At a location recorded as 'Pomabil' she located, not just a water source, but also made contact with a party of local people who were on their way up from the Murrumbidgee River, communicating when the male interpreter, Piper, appeared to be stumped. Mitchell refers to her as "The Widow" and came to admire her earnestness and appearance, describing her work as "extremely valuable".

During the expedition, her daughter was badly injured during an accident with the cart, breaking her femur. The infant was treated by the medical attendant John Drysdale who later applied a splint. Turandurey refused to travel on the cart, preferring to carry her injured daughter.
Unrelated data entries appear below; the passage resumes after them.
A KEGG organism pathway
Organism: Leisingera sp. NJS204 (Prokaryotes > Bacteria > Alphaproteobacteria > Leisingera)

[Reaction sequence 1]
(1) Phosphatidylethanolamine => Phosphatidyl-N-methylethanolamine. S-Adenosyl-L-methionine + Phosphatidylethanolamine <=> S-Adenosyl-L-homocysteine + Phosphatidyl-N-methylethanolamine (R02056, EC 2.1.1.17). Catalysed by phosphatidylethanolamine/phosphatidyl-N-methylethanolamine N-methyltransferase: ETW24_16910.
(2) Phosphatidyl-N-methylethanolamine => Phosphatidyl-N-dimethylethanolamine. S-Adenosyl-L-methionine + Phosphatidyl-N-methylethanolamine <=> S-Adenosyl-L-homocysteine + Phosphatidyl-N-dimethylethanolamine (R03424, EC 2.1.1.71). Catalysed by phosphatidylethanolamine/phosphatidyl-N-methylethanolamine N-methyltransferase: ETW24_16910.
(3) Phosphatidyl-N-dimethylethanolamine => Phosphatidylcholine. S-Adenosyl-L-methionine + Phosphatidyl-N-dimethylethanolamine <=> S-Adenosyl-L-homocysteine + Phosphatidylcholine (R01320, EC 2.1.1.71). Catalysed by phosphatidylethanolamine/phosphatidyl-N-methylethanolamine N-methyltransferase: ETW24_16910.

[Reaction sequence 2]
(1) Phosphatidate => CDP-diacylglycerol. CTP + Phosphatidate <=> Diphosphate + CDP-diacylglycerol (R01799, EC 2.7.7.41). Catalysed by phosphatidate cytidylyltransferase: ETW24_08895.
(2) CDP-diacylglycerol => Phosphatidylserine. CDP-diacylglycerol + L-Serine <=> CMP + Phosphatidylserine (R01800, EC 2.7.8.8). Catalysed by CDP-diacylglycerol---serine O-phosphatidyltransferase: ETW24_16915.
(3) Phosphatidylserine => Phosphatidylethanolamine. Phosphatidylserine <=> Phosphatidylethanolamine + CO2 (R02055, EC 4.1.1.65). Catalysed by phosphatidylserine decarboxylase: psd (ETW24_09000).

[Further reactions]
sn-Glycero-3-phosphocholine => sn-Glycerol 3-phosphate + Choline. sn-Glycero-3-phosphocholine + H2O <=> Choline + sn-Glycerol 3-phosphate (R01030, EC 3.1.4.46). Catalysed by glycerophosphoryl diester phosphodiesterase: ETW24_21245, ETW24_12290.
sn-Glycerol 3-phosphate <=> Glycerone phosphate. sn-Glycerol 3-phosphate + NAD+ <=> Glycerone phosphate + NADH + H+ (R00842, EC 1.1.1.94). Catalysed by glycerol-3-phosphate dehydrogenase (NAD(P)+): ETW24_20135.
1-Acyl-sn-glycerol 3-phosphate => Phosphatidate. Phosphatidate + CoA <=> 1-Acyl-sn-glycerol 3-phosphate + Acyl-CoA (R02241, EC 2.3.1.51). Catalysed by 1-acyl-sn-glycerol-3-phosphate acyltransferase: ETW24_04040.
sn-Glycerol 3-phosphate <=> Glycerone phosphate. sn-Glycerol 3-phosphate + NADP+ <=> Glycerone phosphate + NADPH + H+ (R00844, EC 1.1.1.94). Catalysed by glycerol-3-phosphate dehydrogenase (NAD(P)+): ETW24_20135.
sn-Glycerol 3-phosphate <=> Glycerone phosphate. sn-Glycerol 3-phosphate + FAD <=> Glycerone phosphate + FADH2 (R00848, EC 1.1.5.3). Catalysed by glycerol-3-phosphate dehydrogenase: ETW24_14065.
sn-Glycerol 3-phosphate => 1-Acyl-sn-glycerol 3-phosphate. sn-Glycerol 3-phosphate + Acyl-CoA <=> 1-Acyl-sn-glycerol 3-phosphate + CoA (R00851, EC 2.3.1.15). Catalysed by glycerol-3-phosphate O-acyltransferase: ETW24_04245.
sn-Glycerol 3-phosphate => 1-Acyl-sn-glycerol 3-phosphate. Acyl phosphate + sn-Glycerol 3-phosphate <=> 1-Acyl-sn-glycerol 3-phosphate + Orthophosphate (R12241, EC 2.3.1.275). Catalysed by acyl phosphate:glycerol-3-phosphate acyltransferase: plsY (ETW24_03775).
sn-Glycero-3-phosphoethanolamine => Ethanolamine + sn-Glycerol 3-phosphate. sn-Glycero-3-phosphoethanolamine + H2O <=> Ethanolamine + sn-Glycerol 3-phosphate (R01470, EC 3.1.4.46). Catalysed by glycerophosphoryl diester phosphodiesterase: ETW24_21245, ETW24_12290.
CDP-diacylglycerol => Phosphatidylglycerophosphate. CDP-diacylglycerol + sn-Glycerol 3-phosphate <=> CMP + Phosphatidylglycerophosphate (R01801, EC 2.7.8.5). Catalysed by CDP-diacylglycerol---glycerol-3-phosphate 3-phosphatidyltransferase: pgsA (ETW24_03695).
Phosphatidylglycerophosphate => Phosphatidylglycerol. Phosphatidylglycerophosphate + H2O <=> Phosphatidylglycerol + Orthophosphate (R02029, EC 3.1.3.27). Catalysed by phosphatidylglycerophosphatase A: ETW24_09160.
Phosphatidylglycerol => Cardiolipin. 2 Phosphatidylglycerol <=> Cardiolipin + Glycerol (R07390, EC 2.7.8.-). Catalysed by cardiolipin synthase A/B: cls (ETW24_09885).
CDP-diacylglycerol => Phosphatidylcholine. CDP-diacylglycerol + Choline <=> CMP + Phosphatidylcholine (R05794, EC 2.7.8.24). Catalysed by phosphatidylcholine synthase: ETW24_14815.

[Other genes on the map]
ETW24_13590: alpha/beta hydrolase [K01048; EC 3.1.1.5]

This pathway is Glycerophospholipid metabolism - Leisingera sp. NJS204.
KEGG pathway lej00564
Class: Metabolism > Lipid metabolism

[Modules complete in this genome]
Phosphatidylcholine (PC) biosynthesis, PE => PC (M00091)
Phosphatidylethanolamine (PE) biosynthesis, PA => PS => PE (M00093)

Mitchell was struck by how she comforted the child, with words and song that were "peculiarly soft and musical." Mitchell established a depot on the Murrumbidgee near what is now the town of Balranald, where he left Turandurey and Ballandella to recover under the authority of his second-in-charge Granville Stapylton.

Eventually they rejoined the main group and travelled all the way to Port Phillip with Mitchell's expedition, and even there was seen to be conversant with local woman, probably Wurundjeri or Bunurong. Ballandella eventually made a recovery and, at that point, Turandurey expressed a desire to return to her country.

She became particularly homesick on crossing the Loddon River to what is now the interior of Victoria, and made up her mind to return. She was given shirts, food and a tomahawk, which she planned to use to make a canoe for Ballandella to cross the Murray River; and on departing she cried. However, Turandurey quickly returned, as she was confronted by hostile Indigenous men when she had made her way north.

== Separation from her daughter and later life ==
At Lake Repose, south of The Grampians, Mitchell acted on a desire to take Ballandella from Turandurey so that he could raise her in Sydney in a European fashion. With great sadness, Turandurey handed her daughter over to Mitchell, who then proceeded to journey ahead of the main group on the return leg to Sydney. Stapylton, who remained with Turandurey called the arrangement a kidnapping.

When Stapylton's group arrived back into the colonised region on the upper Murrumbidgee, Turandurey was married off to an Indigenous man known as "King Joey", who may have been King Joe of the Wiradjuri, presented with a breast plate in 1844 at Bangaroo station, near Canowindra.
Turandurey does not appear in the public record after this event in 1836.

Her daughter, Ballandella, was taken into the Mitchell household in Sydney where she became the playmate of his children. However, Mitchell soon had to return to England and left Ballandella in the care of medical doctor Charles Nicholson. She was baptised in 1839 and later moved to the Hawkesbury River region where she married a European labourer named Joseph Howard. She later married John Barber, a Dharug or Darkinyung man, and had five or six children. They lived at Sackville Reach with a community of around twenty Aboriginal people which later became an Aboriginal reserve. Ballandella died in December 1863.

== Legacy ==
Turandurey and Ballandella have streets named in their honour in the town of Balranald which is in the vicinity of Mitchell's depot camp where they remained while Ballandella recovered from her broken leg. The town of Ballendella in regional Victoria is also named after Turandurey's daughter.